April 6, 2018
A new study co-authored by researchers in the University of North Carolina at Chapel Hill’s Gillings School of Global Public Health is among the first to assess DNA methylation of imprinted genes as a potential biomarker for the progression of cervical dysplasia.
DNA methylation is the process by which methyl groups – made up of carbon and hydrogen atoms – are added to a DNA molecule, changing the activity of a DNA segment and affecting gene expression. In relationship to cervical cancer, differential methylation patterns may help to predict the risk of high-grade cervical intraepithelial neoplasia (CIN), a severe precancerous condition involving abnormal cell growth on the cervix.
The full study that yielded these findings, titled “DNA methylation of imprinted gene control regions in the regression of low-grade cervical lesions,” was published online February 28 by the International Journal of Cancer.

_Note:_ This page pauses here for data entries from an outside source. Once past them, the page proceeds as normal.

Tetrahydrofolate biosynthesis, GTP => THF (module M00126, complete in this genome)
1. GTP <=> Formamidopyrimidine nucleoside triphosphate. GTP + H2O <=> Formamidopyrimidine nucleoside triphosphate (R00428, EC 3.5.4.16). Catalysed by GTP cyclohydrolase IA: folE (PUR_06510).
2. Formamidopyrimidine nucleoside triphosphate <=> 2,5-Diaminopyrimidine nucleoside triphosphate. Formamidopyrimidine nucleoside triphosphate + H2O <=> 2,5-Diaminopyrimidine nucleoside triphosphate + Formate (R05046, EC 3.5.4.16). Catalysed by GTP cyclohydrolase IA: folE.
3. 2,5-Diaminopyrimidine nucleoside triphosphate <=> 2,5-Diamino-6-(5'-triphosphoryl-3',4'-trihydroxy-2'-oxopentyl)-amino-4-oxopyrimidine (R05048, EC 3.5.4.16). Catalysed by GTP cyclohydrolase IA: folE.
4. 2,5-Diamino-6-(5'-triphosphoryl-3',4'-trihydroxy-2'-oxopentyl)-amino-4-oxopyrimidine <=> 7,8-Dihydroneopterin 3'-triphosphate. 7,8-Dihydroneopterin 3'-triphosphate + H2O <=> 2,5-Diamino-6-(5'-triphosphoryl-3',4'-trihydroxy-2'-oxopentyl)-amino-4-oxopyrimidine (R04639, EC 3.5.4.16). Catalysed by GTP cyclohydrolase IA: folE.
5. 7,8-Dihydroneopterin 3'-triphosphate <=> Dihydroneopterin phosphate. Reaction R04638. No gene of this genome is placed on this step.
6. Dihydroneopterin phosphate <=> 7,8-Dihydroneopterin. Reaction R04621. No gene of this genome is placed on this step.
  Alternative to steps 5-6: 7,8-Dihydroneopterin 3'-triphosphate <=> 7,8-Dihydroneopterin. 7,8-Dihydroneopterin 3'-triphosphate + 3 H2O <=> 7,8-Dihydroneopterin + 3 Orthophosphate (R04620, EC 3.1.3.1). Catalysed by alkaline phosphatase: PUR_46650.
7. 7,8-Dihydroneopterin <=> 6-(Hydroxymethyl)-7,8-dihydropterin. 7,8-Dihydroneopterin <=> Glycolaldehyde + 6-(Hydroxymethyl)-7,8-dihydropterin (R03504, EC 4.1.2.25). Catalysed by 7,8-dihydroneopterin aldolase/epimerase/oxygenase: folB (PUR_00690).
8. 6-(Hydroxymethyl)-7,8-dihydropterin <=> 6-Hydroxymethyl-7,8-dihydropterin diphosphate. ATP + 6-(Hydroxymethyl)-7,8-dihydropterin <=> AMP + 6-Hydroxymethyl-7,8-dihydropterin diphosphate (R03503, EC 2.7.6.3). Catalysed by 2-amino-4-hydroxy-6-hydroxymethyldihydropteridine diphosphokinase: folK (PUR_00700).
9. From the product of step 7: 6-(Hydroxymethyl)-7,8-dihydropterin <=> Dihydropteroate. 6-(Hydroxymethyl)-7,8-dihydropterin + 4-Aminobenzoate <=> Dihydropteroate + H2O (R03066, EC 2.5.1.15). Catalysed by dihydropteroate synthase: sul (PUR_00680).
10. From the product of step 8: 6-Hydroxymethyl-7,8-dihydropterin diphosphate <=> Dihydropteroate. 6-Hydroxymethyl-7,8-dihydropterin diphosphate + 4-Aminobenzoate <=> Diphosphate + Dihydropteroate (R03067, EC 2.5.1.15). Catalysed by dihydropteroate synthase: sul.
11. Dihydropteroate <=> Dihydrofolate. ATP + Dihydropteroate + L-Glutamate <=> ADP + Orthophosphate + Dihydrofolate (R02237, EC 6.3.2.12, 6.3.2.17). Catalysed by dihydrofolate synthase / folylpolyglutamate synthase: folC (PUR_39470).
12. Dihydrofolate <=> Tetrahydrofolate. Tetrahydrofolate + NAD+ <=> Dihydrofolate + NADH + H+ (R00936, EC 1.5.1.3). Catalysed by dihydrofolate reductase: PUR_29290. Alternatively: Tetrahydrofolate + NADP+ <=> Dihydrofolate + NADPH + H+ (R00939, EC 1.5.1.3). Catalysed by dihydrofolate reductase: PUR_29290.

Pentose phosphate pathway (Pentose phosphate cycle) (module M00004, complete in this genome)
1. beta-D-Glucose 6-phosphate <=> D-Glucono-1,5-lactone 6-phosphate. beta-D-Glucose 6-phosphate + NADP+ <=> D-Glucono-1,5-lactone 6-phosphate + NADPH + H+ (R02736, EC 1.1.1.363, 1.1.1.49). Catalysed by glucose-6-phosphate 1-dehydrogenase: zwf (PUR_43950). Alternatively: beta-D-Glucose 6-phosphate + NAD+ <=> D-Glucono-1,5-lactone 6-phosphate + NADH + H+ (R10907, EC 1.1.1.363). Catalysed by glucose-6-phosphate 1-dehydrogenase: zwf.
2. D-Glucono-1,5-lactone 6-phosphate <=> 6-Phospho-D-gluconate. D-Glucono-1,5-lactone 6-phosphate + H2O <=> 6-Phospho-D-gluconate (R02035, EC 3.1.1.31). Catalysed by 6-phosphogluconolactonase: pgl (PUR_03830), PUR_24330.
3. 6-Phospho-D-gluconate <=> D-Ribulose 5-phosphate. 6-Phospho-D-gluconate + NADP+ <=> D-Ribulose 5-phosphate + CO2 + NADPH + H+ (R01528, EC 1.1.1.44). Catalysed by 6-phosphogluconate dehydrogenase: PUR_01340, gndA_1 (PUR_22610), gndA_2 (PUR_23500). Alternatively: 6-Phospho-D-gluconate + NAD+ <=> D-Ribulose 5-phosphate + CO2 + NADH + H+ (R10221, EC 1.1.1.343). Catalysed by 6-phosphogluconate dehydrogenase: PUR_01340, gndA_1, gndA_2.
4. D-Ribulose 5-phosphate <=> D-Xylulose 5-phosphate (R01529, EC 5.1.3.1). Catalysed by ribulose-phosphate 3-epimerase: rpe_1 (PUR_09940), rpe_2 (PUR_24110), PUR_38860.
5. From the product of step 3: D-Ribulose 5-phosphate <=> D-Ribose 5-phosphate. D-Ribose 5-phosphate <=> D-Ribulose 5-phosphate (R01056, EC 5.3.1.6). Catalysed by ribose 5-phosphate isomerase A: rpiA_1 (PUR_24460), rpiA_2 (PUR_32150).
6. D-Ribose 5-phosphate + D-Xylulose 5-phosphate <=> Sedoheptulose 7-phosphate + D-Glyceraldehyde 3-phosphate. Sedoheptulose 7-phosphate + D-Glyceraldehyde 3-phosphate <=> D-Ribose 5-phosphate + D-Xylulose 5-phosphate (R01641, EC 2.2.1.1). Catalysed by transketolase: tkt (PUR_12840).
7. Sedoheptulose 7-phosphate + D-Glyceraldehyde 3-phosphate <=> D-Erythrose 4-phosphate + D-Fructose 6-phosphate (R08575, EC 2.2.1.2). Catalysed by transaldolase: tal2 (PUR_24410).
8. D-Erythrose 4-phosphate + D-Xylulose 5-phosphate <=> D-Fructose 6-phosphate + D-Glyceraldehyde 3-phosphate. D-Fructose 6-phosphate + D-Glyceraldehyde 3-phosphate <=> D-Erythrose 4-phosphate + D-Xylulose 5-phosphate (R01067, EC 2.2.1.1). Catalysed by transketolase: tkt.
9. D-Fructose 6-phosphate <=> alpha-D-Glucose 6-phosphate. alpha-D-Glucose 6-phosphate <=> D-Fructose 6-phosphate (R13199, EC 5.3.1.9). Catalysed by glucose-6-phosphate isomerase: pgi (PUR_12880).
10. alpha-D-Glucose 6-phosphate <=> beta-D-Glucose 6-phosphate (R02739, EC 5.3.1.9). Catalysed by glucose-6-phosphate isomerase: pgi.

Valine/isoleucine biosynthesis, pyruvate => valine / 2-oxobutanoate => isoleucine (module M00019, complete in this genome)
1. Pyruvate <=> (S)-2-Acetolactate. (S)-2-Acetolactate + CO2 <=> 2 Pyruvate (R00226, EC 2.2.1.6). Catalysed by acetolactate synthase I/II/III large subunit: ilvB (PUR_13720), PUR_27340; acetolactate synthase I/III small subunit: ilvH (PUR_13730).
2. (S)-2-Acetolactate <=> 3-Hydroxy-3-methyl-2-oxobutanoic acid (R05071, EC 1.1.1.86). Catalysed by ketol-acid reductoisomerase: ilvC2 (PUR_13740).
3. 3-Hydroxy-3-methyl-2-oxobutanoic acid => (R)-2,3-Dihydroxy-3-methylbutanoate. (R)-2,3-Dihydroxy-3-methylbutanoate + NADP+ <=> 3-Hydroxy-3-methyl-2-oxobutanoic acid + NADPH + H+ (R04440, EC 1.1.1.86). Catalysed by ketol-acid reductoisomerase: ilvC2.
  Alternative to steps 2-3: (S)-2-Acetolactate => (R)-2,3-Dihydroxy-3-methylbutanoate. (R)-2,3-Dihydroxy-3-methylbutanoate + NADP+ <=> (S)-2-Acetolactate + NADPH + H+ (R04439, EC 1.1.1.86). Catalysed by ketol-acid reductoisomerase: ilvC2.
4. (R)-2,3-Dihydroxy-3-methylbutanoate <=> 3-Methyl-2-oxobutanoic acid. (R)-2,3-Dihydroxy-3-methylbutanoate <=> 3-Methyl-2-oxobutanoic acid + H2O (R04441, EC 4.2.1.9). Catalysed by dihydroxy-acid dehydratase: ilvD_1 (PUR_17560), ilvD_2 (PUR_48980).
5. 3-Methyl-2-oxobutanoic acid <=> L-Valine. L-Valine + 2-Oxoglutarate <=> 3-Methyl-2-oxobutanoic acid + L-Glutamate (R01214, EC 2.6.1.42). Catalysed by branched-chain amino acid aminotransferase: ilvE (PUR_39130).
6. New starting compound: 2-Oxobutanoate <=> (S)-2-Aceto-2-hydroxybutanoate. Pyruvate + 2-Oxobutanoate <=> (S)-2-Aceto-2-hydroxybutanoate + CO2 (R08648, EC 2.2.1.6). Catalysed by acetolactate synthase I/II/III large subunit: ilvB, PUR_27340; acetolactate synthase I/III small subunit: ilvH.
7. (S)-2-Aceto-2-hydroxybutanoate <=> (R)-3-Hydroxy-3-methyl-2-oxopentanoate (R05069, EC 1.1.1.86). Catalysed by ketol-acid reductoisomerase: ilvC2.
8. (R)-3-Hydroxy-3-methyl-2-oxopentanoate => (R)-2,3-Dihydroxy-3-methylpentanoate. (R)-2,3-Dihydroxy-3-methylpentanoate + NADP+ <=> (R)-3-Hydroxy-3-methyl-2-oxopentanoate + NADPH + H+ (R05068, EC 1.1.1.86). Catalysed by ketol-acid reductoisomerase: ilvC2.
9. (R)-2,3-Dihydroxy-3-methylpentanoate <=> (S)-3-Methyl-2-oxopentanoic acid. (R)-2,3-Dihydroxy-3-methylpentanoate <=> (S)-3-Methyl-2-oxopentanoic acid + H2O (R05070, EC 4.2.1.9). Catalysed by dihydroxy-acid dehydratase: ilvD_1, ilvD_2.
10. (S)-3-Methyl-2-oxopentanoic acid <=> L-Isoleucine. L-Isoleucine + 2-Oxoglutarate <=> (S)-3-Methyl-2-oxopentanoic acid + L-Glutamate (R02199, EC 2.6.1.42). Catalysed by branched-chain amino acid aminotransferase: ilvE.
- fa11coa + 1-isoheptadecanoyl-sn-glycerol 3-phosphate → CoA + H+ + 1,2-diisoheptadecanoyl-sn-glycerol 3-phosphate in the cytosol. isoheptadecanoyl-1-acylglycerol-3-phosphate O-acyltransferase (EC 2.3.1.51), no gene assigned.
- CTP + 1,2-diisoheptadecanoyl-sn-glycerol 3-phosphate ⇌ PPi + H+ + CDP-1,2-diisoheptadecanoylglycerol in the cytosol. isoheptadecanoyl-phosphatidate cytidylyltransferase (EC 2.7.7.41), encoded by 1590_._267_._peg_._1698.
- L-Serine + CDP-1,2-diisoheptadecanoylglycerol → CMP + 2 H+ + Diisoheptadecanoylphosphatidylserine in the cytosol. isoheptadecanoyl-CDPdiacylglycerol-serine O-phosphatidyltransferase (EC 2.7.8.8), no gene assigned.
- 2 H+ + Diisoheptadecanoylphosphatidylserine → CO2 + Diisoheptadecanoylphosphatidylethanolamine in the cytosol. isoheptadecanoyl-phosphatidylserine decarboxylase (EC 4.1.1.65), no gene assigned.
- ADP + 1,2-diisoheptadecanoyl-sn-glycerol 3-phosphate → ATP + 1,2-Diisoheptadecanoyl-sn-glycerol in the cytosol. isoheptadecanoyl-Diacylglycerol kinase (EC 2.7.1.107), no gene assigned.
- UDP-glucose + 1,2-Diisoheptadecanoyl-sn-glycerol → UDP + Monoglucosyl-1,2 diisoheptadecanoylglycerol in the cytosol. isoheptadecanoyl-UDP-glucosyltransferase (monoglucosyl), no gene assigned.
- UDP-glucose + Monoglucosyl-1,2 diisoheptadecanoylglycerol → UDP + Diglucosyl-1,2 diisoheptadecanoylglycerol in the cytosol. isoheptadecanoyl-UDP-glucosyltransferase (diglucosyl), no gene assigned.
- 24 CDPglycerol + Diglucosyl-1,2 diisoheptadecanoylglycerol → 24 CMP + 24 H+ + Isoheptadecanoyllipoteichoic acid (n=24), linked, unsubstituted in the cytosol. isoheptadecanoyl-lipoteichoic acid synthesis (n=24), linked, unsubstituted (EC 2.7.8.12), no gene assigned.
- 24 UDP-glucose + Isoheptadecanoyllipoteichoic acid (n=24), linked, unsubstituted ⇌ 24 UDP + Isoheptadecanoyllipoteichoic acid (n=24), linked, glucose substituted in the cytosol. isoheptadecanoyl-lipoteichoic acid synthesis (n=24), linked, glucose substituted (EC 2.4.1.52), encoded by 1590_._267_._peg_._2126 or 1590_._267_._peg_._3216 or 1590_._267_._peg_._3217 or 1590_._267_._peg_._3218.
- 24 ATP + 24 D-Alanine + Isoheptadecanoyllipoteichoic acid (n=24), linked, unsubstituted → 24 PPi + 24 AMP + 48 H+ + Isoheptadecanoyllipoteichoic acid (n=24), linked, D-alanine substituted in the cytosol. isoheptadecanoyl-lipoteichoic acid synthesis (n=24), unlinked, D-alanine substituted, encoded by 1590_._267_._peg_._290.
- 24 UDP-N-acetylglucosamine + Isoheptadecanoyllipoteichoic acid (n=24), linked, unsubstituted → 24 UDP + Isoheptadecanoyllipoteichoic acid (n=24), linked, N-acetyl-D-glucosamine in the cytosol. isoheptadecanoyl-lipoteichoic acid synthesis (n=24), linked, N-acetylglucosamine substituted (EC 2.7.8.-), no gene assigned.
- 2 H+ + Glycerol-3-phosphate + ocdca → H2O + 2-octadecanoyl-sn-glycerol 3-phosphate in the cytosol. Lysophospholipase L2 (2-acylglycerophosphotidate, n-C18:0) (EC 3.1.1.5), no gene assigned.
- H+ + ocdca + 2-octadecanoyl-sn-glycerol 3-phosphate → H2O + 1,2-dioctadecanoyl-sn-glycerol 3-phosphate in the cytosol. Phospholipase A1 (phosphatidate, n-C18:0) (periplasm) (EC 3.1.1.32), no gene assigned.
- CTP + 1,2-dioctadecanoyl-sn-glycerol 3-phosphate ⇌ PPi + H+ + CDP-1,2-dioctadecanoylglycerol in the cytosol. CDP-diacylglycerol synthetase (n-C18:0) (EC 2.7.7.41), encoded by 1590_._267_._peg_._1698.
- ADP + 1,2-dioctadecanoyl-sn-glycerol 3-phosphate → ATP + 1,2-Diacyl-sn-glycerol dioctadecanoyl in the cytosol. diacylglycerol kinase (n-C18:0) (EC 2.7.1.107), no gene assigned.
- UDP-glucose + 1,2-Diacyl-sn-glycerol dioctadecanoyl → UDP + Monoglucosyl-1,2 distearoylglycerol in the cytosol. stearoyl-UDP-glucosyltransferase (monoglucosyl), no gene assigned.
- UDP-glucose + Monoglucosyl-1,2 distearoylglycerol → UDP + Diglucosyl-1,2 distearoylglycerol in the cytosol. stearoyl-UDP-glucosyltransferase (diglucosyl), no gene assigned.
- 24 CDPglycerol + Diglucosyl-1,2 distearoylglycerol → 24 CMP + 24 H+ + Stearoyllipoteichoic acid (n=24), linked, unsubstituted in the cytosol. stearoyl-lipoteichoic acid synthesis (n=24), linked, unsubstituted (EC 2.7.8.12), no gene assigned.
- 24 UDP-glucose + Stearoyllipoteichoic acid (n=24), linked, unsubstituted ⇌ 24 UDP + Stearoyllipoteichoic acid (n=24), linked, glucose substituted in the cytosol. stearoyl-lipoteichoic acid synthesis (n=24), linked, glucose substituted (EC 2.4.1.52), encoded by 1590_._267_._peg_._2126 or 1590_._267_._peg_._3216 or 1590_._267_._peg_._3217 or 1590_._267_._peg_._3218.
- 24 ATP + 24 D-Alanine + Stearoyllipoteichoic acid (n=24), linked, unsubstituted → 24 PPi + 24 AMP + 48 H+ + Stearoyllipoteichoic acid (n=24), linked, D-alanine substituted in the cytosol. stearoyl-lipoteichoic acid synthesis (n=24), unlinked, D-alanine substituted, encoded by 1590_._267_._peg_._290.
- 24 UDP-N-acetylglucosamine + Stearoyllipoteichoic acid (n=24), linked, unsubstituted → 24 UDP + Stearoyllipoteichoic acid (n=24), linked, N-acetyl-D-glucosamine in the cytosol. stearoyl-lipoteichoic acid synthesis (n=24), linked, N-acetylglucosamine substituted (EC 2.7.8.-), no gene assigned.
- Glycerol-3-phosphate + fa12coa → CoA + 1-anteisoheptadecanoyl-sn-glycerol 3-phosphate in the cytosol. anteisoheptadecanoyl-glycerol-3-phosphate O-acyltransferase (EC 2.3.1.15), no gene assigned.
- L-Serine + CDP-1,2-dianteisoheptadecanoylglycerol → CMP + 2 H+ + Dianteisoheptadecanoylphosphatidylserine in the cytosol. anteisoheptadecanoyl-CDPdiacylglycerol-serine O-phosphatidyltransferase (EC 2.7.8.8), no gene assigned.
- 2 H+ + Dianteisoheptadecanoylphosphatidylserine → CO2 + Dianteisoheptadecanoylphosphatidylethanolamine in the cytosol. anteisoheptadecanoyl-phosphatidylserine decarboxylase (EC 4.1.1.65), no gene assigned.
- ADP + 1,2-dianteisoheptadecanoyl-sn-glycerol 3-phosphate → ATP + 1,2-Dianteisoheptadecanoyl-sn-glycerol in the cytosol. anteisoheptadecanoyl-Diacylglycerol kinase (EC 2.7.1.107), no gene assigned.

Study co-authors associated with the Gillings School include primary author Ayodele Gomih, PhD, a 2017 alumna who currently is a postdoctoral research associate at the University of Miami’s Miller School of Medicine; Kari E. North, PhD, professor of epidemiology; Michael G. Hudgens, PhD, professor of biostatistics; Jennifer S. Smith, PhD, professor of epidemiology; and Wendy R. Brewster, MD, PhD, adjunct professor of epidemiology, professor of gynecologic oncology and director of the UNC Center for Women’s Health Research. Smith and Brewster both are members of UNC’s Lineberger Comprehensive Cancer Center.
To conduct the CIN Cohort Study (led by study co-authors Catherine Hoyo, PhD, and Susan K. Murphy, PhD), researchers recruited 164 patients with CIN from 10 Duke University clinics. Most participants (80.5 percent) tested positive for infection with human papillomavirus (HPV) at the time of study enrollment. Participants had colposcopies at enrollment and participated in up to five follow-up visits over three years. Using DNA extracted from exfoliated cervical cells, the researchers conducted methylation quantitation and HPV genotyping.
Their analysis revealed that among women with CIN, increased methylation at regulatory regions of the genes IGF2 and Kv was less likely to regress to normal cervical histology compared to regions with lower methylation. These imprinted gene regions, previously implicated in breast, colorectal and other cancers, may be possible targets for assessing the risk of cervical dysplasia progression.
“A major advantage of this study was the ability to prospectively assess the association between methylation markers and CIN,” the study authors wrote.
“In the context of high-risk HPV – the primary cause of invasive cervical cancer – which currently is used for cancer screening, differential methylation patterns may be reflective of responses to persistent HPV infection or other environmental factors that influence host epigenetic responses,” Gomih added. “Defining specific methylation patterns can help characterize higher-risk cases, further supporting the consideration of imprinted gene biomarkers as a screening tool for cervical dysplasia.”
Considering the evidence that altered methylation may play a role in the natural history of CIN, the co-authors proposed larger research studies in the future. These should include an assessment of gene expression changes, they wrote, to confirm the association and determine the efficacy of imprinted gene DMR methylation as a biomarker with the potential to improve cervical cancer screening and early detection.
Other study co-authors included Zhiqing Huang, MD, PhD, David Skaar, PhD, Fidel Valea, MD, Rex C. Bentley, MD, Adriana C. Vidal, PhD, Rachel L. Maguire, MPH, and Randy L. Jirtle, PhD.